>>

Target: Aqp2
Organism: Rattus norvegicus (translated from human by orthology)
Evidence: text mining, prediction, high-throughput screens or automatic expansion of pathway diagrams; not curated as such by hand
Identifier: A0A0G2K7Q2

Text-mined or predicted regulation:
- A0A8I6AW38 acts on Aqp2 [REACH; PMID 26903868]
- Adm (Pro-adrenomedullin) acts on Aqp2 [REACH, Sparser; PMID 33255239]
- Akap13 (A-kinase anchor protein 13) acts on Aqp2 [REACH, Sparser; PMID 29650969]
- Birc2 acts on Aqp2 [Sparser; PMID 29650969]
- Cd8a (T-cell surface glycoprotein CD8 alpha chain) acts on Aqp2 [REACH; PMID 17940053]
- Cdk1 (Cyclin-dependent kinase 1) acts on Aqp2 [Sparser; PMID 30941057]
- Cdk5 (Cyclin-dependent kinase 5) acts on Aqp2 [Sparser; PMID 30941057]
- LOC102553848 acts on Aqp2 [REACH; PMID 26903868]
- Prkcb (Protein kinase C beta type) acts on Aqp2 [NetworKIN; PMID 17570479]
- Rps6ka3 acts on Aqp2 [NetworKIN; PMID 17570479]
- Spag11b acts on Aqp2 [REACH; PMID 29186911]
- Spag11bl1 acts on Aqp2 [REACH; PMID 29186911]
- Wnt5a acts on Aqp2 [REACH, Sparser; PMID 27892464]
- Signalling regulators without a cited paper, each acts on Aqp2: Prkacb [Reactome]
- Nfat5 (Nuclear factor of activated T-cells 5) induces transcription of Aqp2 [ExTRI, GEREDB; PMID 16641150, 17166937, 18335805, 18703515, 19138132, 21773745]
- Nfatc1 induces transcription of Aqp2 [ExTRI; PMID 17166937, 22470386]
- Elf4 induces transcription of Aqp2 [ExTRI; PMID 19138132]
- Nfkb1 induces transcription of Aqp2 [ExTRI; PMID 18703515]
- Nfkb2 induces transcription of Aqp2 [ExTRI; PMID 18703515]
- Nr1h4 induces transcription of Aqp2 [ExTRI; PMID 24464484]
- Rel induces transcription of Aqp2 [ExTRI; PMID 18703515]
- Rela induces transcription of Aqp2 [ExTRI; PMID 18703515]
- Relb induces transcription of Aqp2 [ExTRI; PMID 18703515]
- Transcription factors without a cited paper, each regulates transcription of Aqp2: A0A0G2JSI8, A0A8I5ZMQ8, A6IHU9, Ets1, Foxp1, Hnf4a, Mitf, Prdm14 [PAZAR, DoRothEA confidence D]; Tfap2a [RegNetwork, TRED, DoRothEA confidence D]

<<

• TASK INSTRUCTIONS: Copy each line of the listing above that includes the word "induces".

• RESPONSE FOR THIS EXERCISE:
- Nfat5 (Nuclear factor of activated T-cells 5) induces transcription of Aqp2 [ExTRI, GEREDB; PMID 16641150, 17166937, 18335805, 18703515, 19138132, 21773745]
- Nfatc1 induces transcription of Aqp2 [ExTRI; PMID 17166937, 22470386]
- Elf4 induces transcription of Aqp2 [ExTRI; PMID 19138132]
- Nfkb1 induces transcription of Aqp2 [ExTRI; PMID 18703515]
- Nfkb2 induces transcription of Aqp2 [ExTRI; PMID 18703515]
- Nr1h4 induces transcription of Aqp2 [ExTRI; PMID 24464484]
- Rel induces transcription of Aqp2 [ExTRI; PMID 18703515]
- Rela induces transcription of Aqp2 [ExTRI; PMID 18703515]
- Relb induces transcription of Aqp2 [ExTRI; PMID 18703515]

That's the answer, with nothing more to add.